Si yo soy español, lo soy
A la manera de aquellos que no pueden
Ser otra cosa: y entre todas las cargas
Que, al nacer yo, el destino pusiera
Sobre mí, ha sido ésa la más dura.
Luis Cernuda, Díptico español
Iba a empezar este libro con la frase: «de niño Cervantes me daba miedo». Lo hago y no puedo. Ese miedo se fundaba en un óleo de época en el que se veía al llamado «manco de Lepanto», vestido de negro y con gorguera, escribiendo con pluma de ave el manuscrito de Don Quijote de la Mancha.

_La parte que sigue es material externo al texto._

prosomere 2
Mus musculus, Enrichr library Allen Brain Atlas

Set type: genes expressed above or below the brain average in a brain structure
Resource: http://www.brain-map.org/

Up-regulated or higher (301):
Abca9 Abhd12b Acsl3 Adamts15 Adamts19 Adarb1 Adarb2 Adgra1 Adgrf5 Adra2b Afap1 Agfg1 AIM1 Amotl1 Anapc7 Ankrd34c Apbb2 Arl3 Arsj Atp10a Atp11c Avpi1 Axin2 B4galt5 Bloc1s1
Bok C1ORF95 C2ORF88 C9ORF142 Cacna1c Cacna1g Cacnb2 Cacng5 Camk1d Capn10 Cbln4 Ccdc134 Ccdc136 Cdhr4 Cdyl Cemip2 Ces5a Chml Chrna4 Chrnb2 Chrnb3 Chst10 Chst2 Chst8 Clmn
Clvs2 Cnksr3 Cntn4 Crb1 Creg1 Crlf1 Crybb3 Ctnnb1 Ctnnbip1 Ctnnd1 Ctrc Cwh43 Cxcl5 Cyp7b1 Dagla Dcakd Ddah1 Cit Dipk1c Dnaaf19 Drd3 Dsp Elmo1 Eml1 Eml3
Entrep1 Epha1 Epn3 Epo Ero1b Esyt2 Extl3 F2r Fabp1 Fah Fam110b Fam20c Far2 Fem1c Fgf16 Fhdc1 Fign Flnb Fras1 Fryl Gabbr2 Gabra4 Gabrd Galnt17 Gbe1
Gbx2 Rgs16 Gdf11 Gdpd5 Gjc1 Glipr2 Glrx2 Gpc1 Gpr12 Gpr151 Gpr153 Gpr4 Grid2ip Grk5 Grm1 Gss Gsto2 Gtf2ird1 Hrh3 Iah1 Id4 Ifnb1 Ift57 Il9r Inpp4b
Inpp5a Insl6 Irag1 Irf8 Iyd Kcna4 Kcnc2 Kcnip4 Kcnj12 Kcnj9 Kcnq3 KIAA1804 Kitl Klk10 Krt18 L1cam Lamc3 Lamp2 Nrl Lef1 LHFP Lrrc3b Lrrtm1 Lrtm2 Lss
Lypd6 Maob Gckr Marco Mcub Mical2 Mif4gd Mrps28 Myo1b Myo5c Nek1 Nin Nkd1 Npr1 Nrip3 Nt5dc3 Ntng1 Nup37 Ogfrl1 Ogg1 Olr1 Opn3 Oprm1 Or14j1 Or52b4
Osbpl3 Osbpl5 Pakap Palld Pappa2 Paqr8 Pde7b Pdp1 Phactr2 Phactr4 Pkp2 Plcb4 Plekha7 Plekhg1 Pmvk Pou5f2 Ppard Ppp2r5d Ppp4r4 Prc1 Prkcd Prkch Prkcq Prkg2 Prox1
Pstpip1 Ptpn3 Ptpn4 Ptpn7 Ptprj Rab37 Rab3c Rab4a Ramp3 Rasl11a Raver2 Rbfox1 Rell1 Retreg1 Rev1 Rgs8 Rhobtb3 Rhou Rims2 Rims3 Rora Rorb Rrad Rreb1 Rttn
Samd5 Sash1 Scai Scube2 Sdk2 Secisbp2l Sema6a Septin10 Setd7 Sh3d19 Shank3 Shc1 Shc3 Shisa6 Shisa9 Shisal1 Slc11a1 Slc23a2 Slc25a37 Slc29a1 SLC35E2B SLCO1B3 Slitrk6 Snx29 Snx31
Socs6 Spock3 Sptlc2 Srgap1 St3gal4 Surf6 Syt9 Tafa4 Tanc1 Tbc1d25 Tbck Tcf7l2 Tdo2 Tecta Tekt5 Th Themis Tiam1 Timp3 Tlcd4 Tln2 Tlr9 Tmem131 Tmem163 Tmem41a
Tmprss3 Tnnt1 Tpd52l1 Trit1 Trpc3 Trpm6 Trps1 Trpv4 Tspan14 Tspan33 Ttc19 Unc5c Uros Vangl1 Vav3 Wnk2 Xylt2 Ybey Zap70 Zdhhc22 Zfhx3 Zfp423 Zfp579 Zfp804a Zic1
Zmat4

Down-regulated or lower (300):
Abhd11, Abtb2, Adam19, Adam33, Adamtsl5, Adcy3, Adgrl2, Adra1a, Afdn, Agtr1a, AKR1C3, Alcam, AMELY, Ankrd28, Ankrd35, Apln, Apoc2, Aqp2, Arhgap26, Arhgdig, Arhgef12, Arnt2, Asb5, Asphd2, Tat,
Atmin, Atp2b4, Aurkc, B4galt6, Bach1, Bcr, Bean1, Best2, Birc5, Bmp3, Brd8, Btk, C10ORF71, C12ORF43, C17ORF62, C19ORF44, C19ORF60, Capza3, Cblc, Ccdc83, Cckbr, Ccl2, Ccr6, Cd3e, Cd80,
Cdh18, Cdk2ap1, Cdk5, Cdkn1a, Cdkn2b, Cdx2, Cfap68, Chek1, Chrm4, Cldn9, Cldnd1, Clec12a, Clip4, Cmtm3, Cmtm4, Cnr1, Coil, Col23a1, Col6a1, Coq4, Crh, Crhbp, Crhr1, Ctf1, CYP4F8,
Cyp7a1, Ddah2, Dennd3, Dhcr7, Dhh, Dip2c, Dlx1, Dlx2, Dnajb12, Dnd1, Dok5, Dop1b, Gpt, Dpf2, Dpysl4, Emx1, Entpd6, Erap1, Etv6, F7, FAM205A, Fbln2, Fgfrl1, Fhl5, Fosl1,
Fosl2, Foxb1, Foxd3, Fscn2, Fundc1, Gab2, Gad1, Gadd45b, Garin5a, Gfus, Gjd2, Glcci1, Gmfb, Gmip, Gng11, Golga7b, Gpr45, Gpr85, Greb1l, Grpr, Gtf2h2, Hand1, Hcn1, Hlcs, Hoxc13,
Hoxd8, Hpcal1, Hrh1, Hsd17b11, Hspa14, Htr1a, Htr1b, Htr2a, Htra1, Ido1, Ift74, Igfbp6, Ihh, Il11ra1, Il20ra, Il2rb, Impa2, Insyn2a, Ints7, Iqsec3, Irgc, Itfg1, Itga10, Itpkc, Katnal2,
Kcna3, Kcna5, Kcnc4, Kcnk13, Kcnt1, Kcnv2, KIAA0895, KIAA1462, Kifc1, LGALS9B, Lgr5, Lhx4, Lias, Lmo2, Ly9, Mab21l1, Mapre1, Mc4r, Mcm3ap, Mcrip2, Mest, Mlc1, Mmp9, Mgat2, Mrps6,
Msrb2, Nagk, Ndst3, Negr1, Ngef, Nherf4, Npffr2, Nsmce1, Nuak1, Nucb1, Nudt16, Nynrin, Omg, Onecut2, Parm1, Pax9, Pcdh7, Pcsk1, Pctp, Penk, Pfdn1, Pfkfb3, Pfkfb4, Pgd, Pgr,
Phactr1, Pid1, Pigp, PIH1D3, Pkig, Pkn1, Plscr4, Ccn3, Ppp1r7, Prelid3a, Rax, Prmt9, Prss22, Ptch1, Ptger4, Ptpru, Pxn, Radil, Rapgef4, Rasgef1c, Rcan1, Reln, Rgs10, Rhbdf1, Rhbdf2,
Rhoq, Rnf40, Rpap1, Rps12, Rps19, Rragb, Rtl5, Ryk, S100a10, S1pr1, Scamp3, Scg3, Sema3a, Sla, Serpini1, Sfrp1, Sgcd, Sh2d1b1, Shh, Slamf7, Slc19a2, Slc22a5, Slc26a8, Slc27a2, Slc32a1,
Slc35b2, Slc35f5, Slc5a3, Slc6a1, Slc6a6, Slc7a5, Slc9a5, Slc9a6, Smg5, Snrnp27, Soat2, Acat2, Sorcs1, Sox5, Spag1, Srgap3, Ssbp2, Ssh2, Stk40, Stx19, Syt12, Sytl5, TAS2R7, Tbx3, Terf1, Tex22,
Tfap2b, Tgif2lx1, Thtpa, Tmcc2, Tmem125, Tmem218, Tmem44, Tnpo1, Tomm70a, Tpbg, Traf7, Trappc2l, Trpc5, Tulp4, Uncx, Uso1, Usp25, Utrn, Vkorc1l1, Washc1, Zdhhc13, Zfp24, Zfp516, Zfp654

Si ese era todo el fundamento de mi miedo, mi miedo no tenía fundamento, porque ese cuadro no existe. Existe un óleo falsamente atribuido a Juan de Jáuregui, presuntamente pintado en 1600, en el que se ve a un hombre barbado de medio cuerpo y con gorguera, pero no tiene una pluma en la mano ni ha sido capturado por el pintor en el trance de escribir. Existe también un grabado de Manuel Salvador Carmona, realizado para la Real Academia en 1780 a partir de un dibujo de José del Castillo, en el que sí se ha representado al escritor ejercitando su oficio, pero no es un óleo y es, además, una evidente ficción relacionada más con la incipiente exaltación cervantina que con la vida y el cuerpo de Cervantes. Mi memoria combinó ambas obras para construir un Cervantes adusto, oscuro, imperial, guerrero seco, letrado áulico, completamente despojado de todo encanto romántico. Lo que más miedo me daba era la gorguera, ese accesorio indumentario —tan semejante al escotoma de una migraña— que mantenía la cabeza posada en una bandeja de encaje, por encima del cuerpo, en una metafórica decapitación o, mejor dicho, en una desomatización perpetua, pues era el resto de su anatomía lo que quedaba excluido y sin riego sanguíneo y, aún más, sin mando ni dueño. La gorguera era la guillotina de la movilidad y de la gracia.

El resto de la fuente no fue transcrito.